A continued increase in demand and an auction that surpassed expectations this summer is paving the way for another auction offering mid-band spectrum. The FCC is holding an open meeting on September 30th and will look to move forward with opening up more mid-band spectrum for auction.
This isn’t the first time the FCC has floated the idea. With so many companies looking to take advantage of mid-band spectrum, the U.S. government is continuing to work with balancing the need for spectrum in the private sector and its use by government entities. This is of particular importance due to its applications by the Department of Defense. Now that there seems to be an avenue that will support the use of the spectrum by all parties, the White House is urging the FCC to create the necessary rules so that an auction may be held in 2021.
The commercial use of the 3.45-3.55 GHz band is what we will see on the table this fall. FCC Chairman Ajit Pai said in a statement, “We are moving forward quickly, in coordination with the Executive Branch, to ensure that this mid-band spectrum is available for commercial 5G deployment. This is another major step forward in advancing American leadership in 5G and producing benefits for America’s wireless consumers.” The meeting will also work to fulfill changes that came about December of 2019 by removing non-federal users from the 3.3-3.55 GHz band.

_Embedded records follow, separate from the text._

AGORA2 Salmonella enterica subsp enterica serovar Montevideo str 556152: Glutamate metabolism
Organism: Salmonella enterica subsp enterica serovar Montevideo str 556152
11 reactions and 17 genes.

1. D-Glutamate hydro-lyase (cyclizing) (GLUHL)
   D-Glutamate <=> 5-Oxo-D-proline + H2O  (cytosol)
   Genes: SEEM6152_RS41580

2. glutamate racemase (GLUR), EC 5.1.1.3
   D-Glutamate <=> L-glutamate  (cytosol)
   Genes: 871586.3.2794.peg

3. L-Alanine Transaminase (ALATA_L), EC 2.6.1.2
   2-Oxoglutarate + L-alanine <=> L-glutamate + Pyruvate  (cytosol)
   Genes: 871586.3.4539.peg

4. ATP:L-glutamate 1-phosphotransferase (G1PT)
   ATP + L-glutamate + H+ <=> ADP + L-Glutamyl 1-phosphate  (cytosol)
   Genes: WP_000111274.1 or SEEM6152_RS32430

5. Glutamine Synthetase (GLNS), EC 6.3.1.2
   ATP + L-glutamate + Ammonium => ADP + L-glutamine + H+ + phosphate  (cytosol)
   Genes: 871586.3.2914_18.peg

6. glutaminase (GLUN), EC 1.4.1.13, 1.4.7.1, 3.5.1.2, 3.5.1.38, 4.3.3.6, 6.3.4.2, 6.3.5.2, 6.3.5.4, 6.3.5.5
   L-glutamine + H2O => L-glutamate + Ammonium  (cytosol)
   Genes: 871586.3.4067.peg

7. Glutamate Decarboxylase (GLUDC), EC 4.1.1.15
   L-glutamate + H+ => 4-Aminobutanoate + CO2  (cytosol)
   Genes: WP_001278580.1 or WP_000978690.1

8. 4-aminobutyrate transaminase (ABTA), EC 2.6.1.19
   4-Aminobutanoate + 2-Oxoglutarate => L-glutamate + Succinic semialdehyde  (cytosol)
   Genes: SEEM6152_RS31100

9. L-Glutamate:NADP+ oxidoreductase (transaminating) (GLUOX), EC 1.4.1.13
   2 L-glutamate + NADP+ <=> 2-Oxoglutarate + L-glutamine + H+ + NADPH  (cytosol)
   Genes: SEEM6152_RS38140 and (SEEM6152_RS38135 or SEEM6152_RS41635 or SEEM6152_RS43615)

10. glutamate synthase (NADH2) (GLUSx), EC 1.4.1.13
   2-Oxoglutarate + L-glutamine + H+ + NADH => 2 L-glutamate + NAD+  (cytosol)
   Genes: 871586.3.2959_2.peg or 871586.3.2960_1.peg or 871586.3.4127_2.peg

11. 1-pyrroline-5-carboxylate dehydrogenase (P5CD), EC 1.5.1.12
   1-Pyrroline-5-carboxylate + 2 H2O + NAD+ => L-glutamate + H+ + NADH  (cytosol)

Overall, the FCC is looking to position 530 MHz of mid-band spectrum to fulfill demand as 5G networks and capabilities expand. The billions it raised from the CBRS auction this summer is setting the stage for a strong finish this December as the FCC prepares for its C-band auction. The auction will present bidders with the opportunity to purchase rights to 280 MHz in the 3.7-3.98 GHz band.
Noticeable shifts have been seen this year with how 5G can be used and who is participating. While AT&T was a no-show at this summer’s auction, John Deere and others raised eyebrows as bidders showing demand in unexpected places. Two growing factors for this expanded range comes from 5G’s fixed wireless applications and the Internet of Things (IoT).
Though DISH officially stepped into the world of wireless after purchasing Boost Mobile when Sprint merged with T-Mobile, the company has been collecting spectrum for quite some time with this summer being no exception. As privatized fixed wireless networks grow in demand, DISH is expected to play a big part in making this a reality. A notable shift in the world of IoT is observed as companies were purchasing small, yet expensive licenses for areas that are void of population. The idea is to use these licenses on machines rather than powering personal devices such as a smartphone or tablet. With future auctions on deck and the continued cooperation between government entities, the proposed auction next year is positioning itself to be a rounding success.